▸ INPUT RECORDS
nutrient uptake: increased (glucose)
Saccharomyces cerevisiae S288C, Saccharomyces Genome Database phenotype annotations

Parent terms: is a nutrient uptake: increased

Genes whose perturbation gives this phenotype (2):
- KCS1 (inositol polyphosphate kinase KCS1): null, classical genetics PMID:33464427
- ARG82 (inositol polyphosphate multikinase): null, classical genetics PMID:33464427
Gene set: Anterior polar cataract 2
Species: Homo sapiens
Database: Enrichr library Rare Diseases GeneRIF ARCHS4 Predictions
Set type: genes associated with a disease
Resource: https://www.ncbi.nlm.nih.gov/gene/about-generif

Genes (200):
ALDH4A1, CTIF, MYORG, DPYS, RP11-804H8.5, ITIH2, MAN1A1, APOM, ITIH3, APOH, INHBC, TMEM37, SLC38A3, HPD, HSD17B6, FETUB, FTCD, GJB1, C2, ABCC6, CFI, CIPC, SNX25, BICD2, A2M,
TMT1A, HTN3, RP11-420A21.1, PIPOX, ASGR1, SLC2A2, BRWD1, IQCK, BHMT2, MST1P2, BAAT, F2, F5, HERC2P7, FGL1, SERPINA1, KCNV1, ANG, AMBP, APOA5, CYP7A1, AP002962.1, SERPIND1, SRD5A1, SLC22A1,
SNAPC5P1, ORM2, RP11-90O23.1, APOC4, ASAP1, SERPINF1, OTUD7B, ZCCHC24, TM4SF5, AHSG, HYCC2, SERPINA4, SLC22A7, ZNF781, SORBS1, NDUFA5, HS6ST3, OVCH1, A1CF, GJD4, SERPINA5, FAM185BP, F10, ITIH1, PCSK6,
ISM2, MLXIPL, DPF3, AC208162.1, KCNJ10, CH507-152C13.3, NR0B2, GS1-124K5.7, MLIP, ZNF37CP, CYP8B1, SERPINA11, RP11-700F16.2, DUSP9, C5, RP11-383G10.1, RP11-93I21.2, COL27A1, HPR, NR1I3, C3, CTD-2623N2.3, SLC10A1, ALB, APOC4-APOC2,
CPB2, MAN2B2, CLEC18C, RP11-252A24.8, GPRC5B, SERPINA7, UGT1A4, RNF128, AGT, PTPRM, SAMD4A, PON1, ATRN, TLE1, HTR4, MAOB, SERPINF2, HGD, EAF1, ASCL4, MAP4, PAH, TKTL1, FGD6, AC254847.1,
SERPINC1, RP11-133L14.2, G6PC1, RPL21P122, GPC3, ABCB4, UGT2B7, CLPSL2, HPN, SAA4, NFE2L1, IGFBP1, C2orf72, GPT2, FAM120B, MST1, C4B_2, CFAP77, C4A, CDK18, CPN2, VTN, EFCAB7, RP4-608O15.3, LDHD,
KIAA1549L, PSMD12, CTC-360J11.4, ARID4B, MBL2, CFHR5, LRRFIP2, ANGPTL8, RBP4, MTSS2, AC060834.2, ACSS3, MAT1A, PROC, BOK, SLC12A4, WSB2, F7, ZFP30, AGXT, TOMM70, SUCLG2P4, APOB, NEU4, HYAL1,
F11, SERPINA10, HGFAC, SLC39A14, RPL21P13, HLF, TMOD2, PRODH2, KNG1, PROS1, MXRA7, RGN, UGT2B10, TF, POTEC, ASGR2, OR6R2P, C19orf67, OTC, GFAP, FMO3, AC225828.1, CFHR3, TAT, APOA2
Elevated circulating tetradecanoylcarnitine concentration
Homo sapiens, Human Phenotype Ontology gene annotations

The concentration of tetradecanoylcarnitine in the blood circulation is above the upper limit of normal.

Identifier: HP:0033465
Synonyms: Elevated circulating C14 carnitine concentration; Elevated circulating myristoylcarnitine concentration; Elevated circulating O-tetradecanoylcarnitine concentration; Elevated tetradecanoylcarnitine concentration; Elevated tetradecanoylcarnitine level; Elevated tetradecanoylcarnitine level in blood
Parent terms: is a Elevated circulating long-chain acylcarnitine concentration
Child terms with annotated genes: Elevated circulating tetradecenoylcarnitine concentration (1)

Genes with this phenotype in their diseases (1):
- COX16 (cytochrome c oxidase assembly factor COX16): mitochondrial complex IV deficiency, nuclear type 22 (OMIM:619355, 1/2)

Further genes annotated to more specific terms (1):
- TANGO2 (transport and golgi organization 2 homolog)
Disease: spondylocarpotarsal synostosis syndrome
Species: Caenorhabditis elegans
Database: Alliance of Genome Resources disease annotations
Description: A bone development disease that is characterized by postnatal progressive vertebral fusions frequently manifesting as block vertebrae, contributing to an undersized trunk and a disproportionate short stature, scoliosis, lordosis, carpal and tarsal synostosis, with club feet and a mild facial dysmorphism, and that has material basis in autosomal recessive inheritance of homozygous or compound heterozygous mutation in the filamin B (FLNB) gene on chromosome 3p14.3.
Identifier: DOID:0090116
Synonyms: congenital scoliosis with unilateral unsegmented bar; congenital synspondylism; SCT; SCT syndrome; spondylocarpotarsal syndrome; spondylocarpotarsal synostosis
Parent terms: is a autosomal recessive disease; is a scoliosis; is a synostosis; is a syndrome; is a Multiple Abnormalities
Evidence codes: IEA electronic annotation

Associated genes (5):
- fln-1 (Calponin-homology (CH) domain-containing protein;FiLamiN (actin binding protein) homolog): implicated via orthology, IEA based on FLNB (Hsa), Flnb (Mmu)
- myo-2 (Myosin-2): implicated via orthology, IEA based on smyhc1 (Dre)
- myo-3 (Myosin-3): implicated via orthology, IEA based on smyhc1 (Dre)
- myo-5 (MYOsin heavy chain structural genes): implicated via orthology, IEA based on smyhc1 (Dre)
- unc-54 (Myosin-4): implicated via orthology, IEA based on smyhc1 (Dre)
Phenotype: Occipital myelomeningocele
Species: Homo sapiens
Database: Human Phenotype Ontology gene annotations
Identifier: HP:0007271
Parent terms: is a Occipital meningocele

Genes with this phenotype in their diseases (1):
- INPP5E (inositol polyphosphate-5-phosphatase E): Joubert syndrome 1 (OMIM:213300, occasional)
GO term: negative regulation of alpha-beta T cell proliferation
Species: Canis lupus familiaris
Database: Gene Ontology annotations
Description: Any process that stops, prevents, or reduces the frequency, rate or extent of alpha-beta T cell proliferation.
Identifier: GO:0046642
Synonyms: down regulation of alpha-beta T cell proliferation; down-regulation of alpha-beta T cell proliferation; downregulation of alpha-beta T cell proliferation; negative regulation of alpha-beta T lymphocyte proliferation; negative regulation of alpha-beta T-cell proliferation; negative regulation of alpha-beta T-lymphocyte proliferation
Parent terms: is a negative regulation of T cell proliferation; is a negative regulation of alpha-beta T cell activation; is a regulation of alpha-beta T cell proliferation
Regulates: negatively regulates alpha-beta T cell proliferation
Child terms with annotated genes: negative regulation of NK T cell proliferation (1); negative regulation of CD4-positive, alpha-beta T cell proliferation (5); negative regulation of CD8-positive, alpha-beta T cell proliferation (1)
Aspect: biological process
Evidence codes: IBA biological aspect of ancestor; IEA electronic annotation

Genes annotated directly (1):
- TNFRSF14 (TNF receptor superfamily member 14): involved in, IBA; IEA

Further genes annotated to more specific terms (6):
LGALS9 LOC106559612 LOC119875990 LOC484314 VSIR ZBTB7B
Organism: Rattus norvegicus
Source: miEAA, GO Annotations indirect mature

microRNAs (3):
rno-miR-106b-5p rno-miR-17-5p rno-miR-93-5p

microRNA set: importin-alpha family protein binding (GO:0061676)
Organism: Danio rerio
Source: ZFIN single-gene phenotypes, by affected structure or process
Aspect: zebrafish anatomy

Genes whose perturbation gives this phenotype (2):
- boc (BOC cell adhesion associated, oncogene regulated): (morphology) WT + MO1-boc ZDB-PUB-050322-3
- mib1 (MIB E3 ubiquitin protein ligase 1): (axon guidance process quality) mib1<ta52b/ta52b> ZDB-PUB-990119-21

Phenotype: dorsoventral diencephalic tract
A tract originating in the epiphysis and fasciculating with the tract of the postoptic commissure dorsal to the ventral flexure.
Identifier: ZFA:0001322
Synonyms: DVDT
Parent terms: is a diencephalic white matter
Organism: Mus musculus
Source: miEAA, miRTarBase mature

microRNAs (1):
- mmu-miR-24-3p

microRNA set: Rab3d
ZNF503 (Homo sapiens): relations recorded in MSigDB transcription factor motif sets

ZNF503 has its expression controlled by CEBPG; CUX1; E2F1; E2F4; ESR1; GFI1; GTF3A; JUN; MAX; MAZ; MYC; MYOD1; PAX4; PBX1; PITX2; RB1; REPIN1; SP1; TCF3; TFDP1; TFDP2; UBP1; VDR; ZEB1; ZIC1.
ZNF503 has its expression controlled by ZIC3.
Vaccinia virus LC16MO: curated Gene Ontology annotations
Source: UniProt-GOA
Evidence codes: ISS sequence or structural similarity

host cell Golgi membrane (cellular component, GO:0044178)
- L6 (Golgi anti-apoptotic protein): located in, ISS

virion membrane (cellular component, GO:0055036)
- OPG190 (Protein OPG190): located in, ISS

▸ ACTIVITY
Print, exactly as given, the lines from the one with "Source: UniProt-GOA" through the last line of the material above, and no others.

▸ WRITTEN ANSWER
Source: UniProt-GOA
Evidence codes: ISS sequence or structural similarity

host cell Golgi membrane (cellular component, GO:0044178)
- L6 (Golgi anti-apoptotic protein): located in, ISS

virion membrane (cellular component, GO:0055036)
- OPG190 (Protein OPG190): located in, ISS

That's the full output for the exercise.